Любовные романы, которые рано или поздно попадают в руки каждой дочери Евы, не идут ни в какое сравнение с реальностью. Невозможно облечь в слова чувства, испытываемые тобой рядом с любимым человеком, и дело вовсе не в будоражащих низменные инстинкты подробностях. Да, за свою жизнь я много чего прочла, полезного и вредного, краснея, как институтка, и не понимая главного: облеченное в слова сокровенное становится пошлостью.

Мы точно заново знакомились друг с другом, изучали, порой нерешительно и робко. Просто вместе. Рядом. Так хорошо и так правильно. Совершенно. Дура, какая же я была дура!..

… – Ты жива?

Прекрасный вопрос! Но не праздный: я так и не сумела определиться, на каком свете нахожусь. Придвинулась как можно ближе и, обняв его руками и ногами, затихла.

– Ага-ах… – такой безмерной усталости и всепоглощающего счастья не доводилось испытывать никогда прежде. Влажные от пота простыни и бегающие по коже «мурашки» казались дорогим подарком.

Не отпуская меня от себя, он переместился на более-менее сухой участок и укрыл нас обоих одеялом.

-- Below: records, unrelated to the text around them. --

Organism: Arabidopsis thaliana (Mouse-ear cress)

Sub-pathway: 5-aminolevulinate from L-glutamyl-tRNA(Glu)
Step 1 of 2: Glutamyl-tRNA reductase 1, chloroplastic, gene HEMA1 (At1g58290), UniProt P42804, EC 1.2.1.70
  (S)-4-amino-5-oxopentanoate + tRNA(Glu) + NADP(+) = L-glutamyl-tRNA(Glu) + NADPH + H(+) [RHEA:12344] PMID:7908550
  Regulation: Negatively regulated by FLU and heme.
  Location: Plastid, chloroplast membrane
Step 1 of 2: Glutamyl-tRNA reductase 2, chloroplastic, gene HEMA2 (At1g09940), UniProt P49294, EC 1.2.1.70
  (S)-4-amino-5-oxopentanoate + tRNA(Glu) + NADP(+) = L-glutamyl-tRNA(Glu) + NADPH + H(+) [RHEA:12344]
  Location: Plastid, chloroplast
Step 1 of 2: Probable glutamyl-tRNA reductase 3, chloroplastic, gene HEMA3 (At2g31250), UniProt Q9SJX1, EC 1.2.1.70
  (S)-4-amino-5-oxopentanoate + tRNA(Glu) + NADP(+) = L-glutamyl-tRNA(Glu) + NADPH + H(+) [RHEA:12344]
  Location: Plastid, chloroplast
Step 2 of 2: Glutamate-1-semialdehyde 2,1-aminomutase 1, chloroplastic, gene GSA1 (At5g63570), UniProt P42799, EC 5.4.3.8
  (S)-4-amino-5-oxopentanoate = 5-aminolevulinate [RHEA:14265] PMID:7908550
  Cofactors: pyridoxal 5'-phosphate
  Location: Plastid, chloroplast
  Evidence for the pathway: experimental (PMID:7908550)
Step 2 of 2: Glutamate-1-semialdehyde 2,1-aminomutase 2, chloroplastic, gene GSA2 (At3g48730), UniProt Q42522, EC 5.4.3.8
  (S)-4-amino-5-oxopentanoate = 5-aminolevulinate [RHEA:14265]
  Cofactors: pyridoxal 5'-phosphate
  Location: Plastid, chloroplast
  Evidence for the pathway: by similarity

Sub-pathway: coproporphyrinogen-III from 5-aminolevulinate
Step 1 of 4: Delta-aminolevulinic acid dehydratase 1, chloroplastic, gene HEMB1 (At1g69740), UniProt Q9SFH9, EC 4.2.1.24
  2 5-aminolevulinate = porphobilinogen + 2 H2O + H(+) [RHEA:24064]
  Cofactors: Mg(2+)
  Location: Plastid, chloroplast
Step 1 of 4: Probable delta-aminolevulinic acid dehydratase 2, chloroplastic, gene HEMB2 (At1g44318), UniProt Q94LA4, EC 4.2.1.24
  2 5-aminolevulinate = porphobilinogen + 2 H2O + H(+) [RHEA:24064]
  Cofactors: Mg(2+)
  Location: Plastid, chloroplast
Step 2 of 4: Porphobilinogen deaminase, chloroplastic, gene HEMC (At5g08280), UniProt Q43316, EC 2.5.1.61
  4 porphobilinogen + H2O => hydroxymethylbilane + 4 NH4(+) [RHEA:13185] PMID:8192681
  Cofactors: dipyrromethane
  Regulation: Inhibited by NH(3), heavy-metal ions, hydroxylamine and 2-bromoporphobilinogen. Not inhibited by N-ethylmaleimide.
  Location: Plastid, chloroplast
  Function: Tetrapolymerization of the monopyrrole PBG into the hydroxymethylbilane pre-uroporphyrinogen in several discrete steps.
Step 3 of 4: Uroporphyrinogen-III synthase, chloroplastic, gene UROS (At2g26540), UniProt O48721, EC 4.2.1.75
  hydroxymethylbilane = uroporphyrinogen III + H2O [RHEA:18965] PMID:18042043
  Location: Plastid, chloroplast
  Function: Catalyzes cyclization of the linear tetrapyrrole, hydroxymethylbilane, to the macrocyclic uroporphyrinogen III, a precursor of tetrapyrroles such as chlorophyll, heme and phycobilins.
  Evidence for the pathway: experimental (PMID:18042043)
Step 4 of 4: Uroporphyrinogen decarboxylase 1, chloroplastic, gene HEME1 (At3g14930), UniProt Q93ZB6, EC 4.1.1.37
  uroporphyrinogen III + 4 H(+) = coproporphyrinogen III + 4 CO2 [RHEA:19865]
  Location: Plastid, chloroplast
  Function: Catalyzes the decarboxylation of four acetate groups of uroporphyrinogen-III to yield coproporphyrinogen-III.
Step 4 of 4: Uroporphyrinogen decarboxylase 2, chloroplastic, gene HEME2 (At2g40490), UniProt O22886, EC 4.1.1.37
  uroporphyrinogen III + 4 H(+) = coproporphyrinogen III + 4 CO2 [RHEA:19865]
  Location: Plastid, chloroplast

Sub-pathway: protoporphyrinogen-IX from coproporphyrinogen-III (O2 route)
Step 1 of 1: Coproporphyrinogen-III oxidase 1, chloroplastic, gene CPX1 (At1g03475), UniProt Q9LR75, EC 1.3.3.3
  coproporphyrinogen III + O2 + 2 H(+) = protoporphyrinogen IX + 2 CO2 + 2 H2O [RHEA:18257]
  Location: Plastid, chloroplast. Plastid
  Function: Key enzyme in heme biosynthesis. Catalyzes the oxidative decarboxylation of propionic acid side chains of rings A and B of coproporphyrinogen III.
Step 1 of 1: Coproporphyrinogen-III oxidase 2, chloroplastic, gene CPX2 (At4g03205), UniProt Q93Z96, EC 1.3.3.3
  coproporphyrinogen III + O2 + 2 H(+) = protoporphyrinogen IX + 2 CO2 + 2 H2O [RHEA:18257]
  Location: Plastid, chloroplast
  Function: Key enzyme in heme biosynthesis. Catalyzes the oxidative decarboxylation of propionic acid side chains of rings A and B of coproporphyrinogen III (By similarity).

Sub-pathway: protoporphyrin-IX from protoporphyrinogen-IX
Step 1 of 1: Protoporphyrinogen oxidase 1, chloroplastic, gene PPOX1 (At4g01690), UniProt P55826, EC 1.3.3.4
  protoporphyrinogen IX + 3 O2 = protoporphyrin IX + 3 H2O2 [RHEA:25576] PMID:8982084
  Cofactors: FAD
  Regulation: Inhibited by acifluorfen.
  Location: Plastid, chloroplast
Step 1 of 1: Protoporphyrinogen oxidase 2, chloroplastic/mitochondrial, gene PPOX2 (At5g14220), UniProt Q8S9J1, EC 1.3.3.4
  protoporphyrinogen IX + 3 O2 = protoporphyrin IX + 3 H2O2 [RHEA:25576]
  Cofactors: FAD
  Location: Plastid, chloroplast. Mitochondrion
  Function: Catalyzes the 6-electron oxidation of protoporphyrinogen-IX to form protoporphyrin-IX.

Pathway: protoporphyrin-IX biosynthesis (porphyrin-containing compound metabolism) in Arabidopsis thaliana (Mouse-ear cress).
Heme O biosynthesis in Shigella flexneri

Class: Porphyrin-containing compound metabolism

Sub-pathway: heme O from protoheme
Step 1 of 1: Protoheme IX farnesyltransferase, gene cyoE (SF0369), UniProt Q83SF7, EC 2.5.1.141
  heme b + (2E,6E)-farnesyl diphosphate + H2O = Fe(II)-heme o + diphosphate [RHEA:28070]
  Location: Cell inner membrane; Multi-pass membrane protein
  Function: Converts heme B (protoheme IX) to heme O by substitution of the vinyl group on carbon 2 of heme B porphyrin ring with a hydroxyethyl farnesyl side group.
  Evidence for the pathway: by sequence model
Organism: Chlamydia felis (strain Fe/C-56) (Chlamydophila felis)

Sub-pathway: 5-aminolevulinate from L-glutamyl-tRNA(Glu)
Step 1 of 2: Glutamyl-tRNA reductase, gene hemA (CF0977), UniProt Q252N9, EC 1.2.1.70
  (S)-4-amino-5-oxopentanoate + tRNA(Glu) + NADP(+) = L-glutamyl-tRNA(Glu) + NADPH + H(+) [RHEA:12344]
  Function: Catalyzes the NADPH-dependent reduction of glutamyl-tRNA(Glu) to glutamate 1-semialdehyde (GSA).
  Evidence for the pathway: by sequence model
Step 2 of 2: Glutamate-1-semialdehyde 2,1-aminomutase, gene hemL (CF0374), UniProt Q254Z2, EC 5.4.3.8
  (S)-4-amino-5-oxopentanoate = 5-aminolevulinate [RHEA:14265]
  Cofactors: pyridoxal 5'-phosphate
  Location: Cytoplasm
  Evidence for the pathway: by sequence model

Pathway: protoporphyrin-IX biosynthesis (porphyrin-containing compound metabolism) in Chlamydia felis (strain Fe/C-56) (Chlamydophila felis).
Pathway: chlorophyll biosynthesis (light-independent)
Organism: Gracilaria tenuistipitata var. liui (Red alga)

Class: Porphyrin-containing compound metabolism

Member: Magnesium-protoporphyrin IX monomethyl ester [oxidative] cyclase, gene acsF (Grc000113), UniProt Q6B8U1, EC 1.14.13.81
  Mg-protoporphyrin IX 13-monomethyl ester + 3 NADPH + 3 O2 + 2 H(+) = 3,8-divinyl protochlorophyllide a + 3 NADP(+) + 5 H2O [RHEA:33235]
  Cofactors: Fe cation
  Location: Plastid, chloroplast
  Function: Catalyzes the formation of the isocyclic ring in chlorophyll biosynthesis. Mediates the cyclase reaction, which results in the formation of divinylprotochlorophyllide (Pchlide) characteristic of all chlorophylls from magnesium-protoporphyrin IX 13-monomethyl ester (MgPMME).
  Evidence for the pathway: by sequence model
Pathway: heme O biosynthesis
Organism: Ralstonia nicotianae (strain ATCC BAA-1114 / GMI1000) (Ralstonia solanacearum)

Class: Porphyrin-containing compound metabolism

Sub-pathway: heme O from protoheme
Step 1 of 1: Protoheme IX farnesyltransferase, gene ctaB (RSc0372), UniProt Q8Y2G4, EC 2.5.1.141
  heme b + (2E,6E)-farnesyl diphosphate + H2O = Fe(II)-heme o + diphosphate [RHEA:28070]
  Location: Cell inner membrane; Multi-pass membrane protein
  Function: Converts heme B (protoheme IX) to heme O by substitution of the vinyl group on carbon 2 of heme B porphyrin ring with a hydroxyethyl farnesyl side group.
  Evidence for the pathway: by sequence model
Organism: Staphylococcus aureus (strain MSSA476)

Sub-pathway: heme O from protoheme
Step 1 of 1: Protoheme IX farnesyltransferase, gene ctaB (SAS1051), UniProt Q6GA98, EC 2.5.1.141
  heme b + (2E,6E)-farnesyl diphosphate + H2O = Fe(II)-heme o + diphosphate [RHEA:28070]
  Location: Cell membrane; Multi-pass membrane protein
  Evidence for the pathway: by sequence model

Pathway: heme O biosynthesis (porphyrin-containing compound metabolism) in Staphylococcus aureus (strain MSSA476).
Pathway: protoheme biosynthesis
Organism: Streptomyces griseus subsp. griseus (strain JCM 4626 / CBS 651.72 / NBRC 13350 / KCC S-0626 / ISP 5235)

Class: Porphyrin-containing compound metabolism

Member: Coproporphyrin III ferrochelatase, gene cpfC (SGR_1673), UniProt B1VXN6, EC 4.99.1.9
  coproporphyrin III + Fe(2+) => Fe-coproporphyrin III + 2 H(+) [RHEA:49572]
  Location: Cytoplasm
  Evidence for the pathway: by sequence model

Сонная апрельская ночь была довольно прохладной.

«Ночь? – рука Артемия лениво погладила мое плечо и спустилась к груди. – Сейчас полчетвертого утра».

Я удивленно дернулась, заставив его рассмеяться.

«Счастливые часов не наблюдают…»

– Не впадай больше в меланхолию, – попросила заплетающимся языком, – еще одного такого сеанса психотерапии я просто не выдержу.

Разбудило меня отнюдь не пение птиц, не кофе в постель и далеко не нежный поцелуй вкупе с шаблонным: «Доброе утро, солнышко!» В заспанный мозг вгрызалось пронзительное дребезжание и поедало его без масла и хлеба. Я попыталась спрятать голову под подушку, но ужасный звук стих так же неожиданно, как и возник.

– Извини, совсем забыл. Будильник, будь он неладен!

Меня хватило на неразборчивое «угу». Службу никто не отменял, а сегодня, к сожалению, не воскресенье. Как же хочется спать…

– Еще пять минуточек…

– Да хоть десять.

Морфеево царство звало и манило, мы были только «за»…

Во второй раз я проснулась без чьей-либо помощи. Было приятно убедиться, что минувшая ночь – не фантастический сон. Доказательство крепко спало рядом, умудрившись прихватизировать большую часть одеяла. Я умиленно вздохнула и сладко потянулась. Вот сейчас встану, заварю кофейку, соображу нам что-нибудь на завтрак, а потом соберу мысли в кучу. Дорогая Скарлетт, я по достоинству оценила твою мудрую методику…

Предметы моего гардероба обнаружились в различных, порой неожиданных местах. Юбка дохлой медузой повисла на двери, а бюстгальтер – на той самой настенной лампе.

Одеваясь, я зацепила взглядом часы. Спешат, наверное. На них уже десять минут девя… Проспали!!! Позабыв о блузке, кинулась будить Воропаева.

– Тёма, вставай. Тём, мы проспали! Ну вставай же!

– Сильно проспали? – сонно уточнил он, не открывая глаз.

– Сильно! Начало девятого.

– Наивная моя, будь добра, поставь чайник.

Понимая, что спорить бесполезно, я пошлепала исполнять просьбу, на ходу застегивая блузку. Раз повода для паники нет, не будем ее создавать.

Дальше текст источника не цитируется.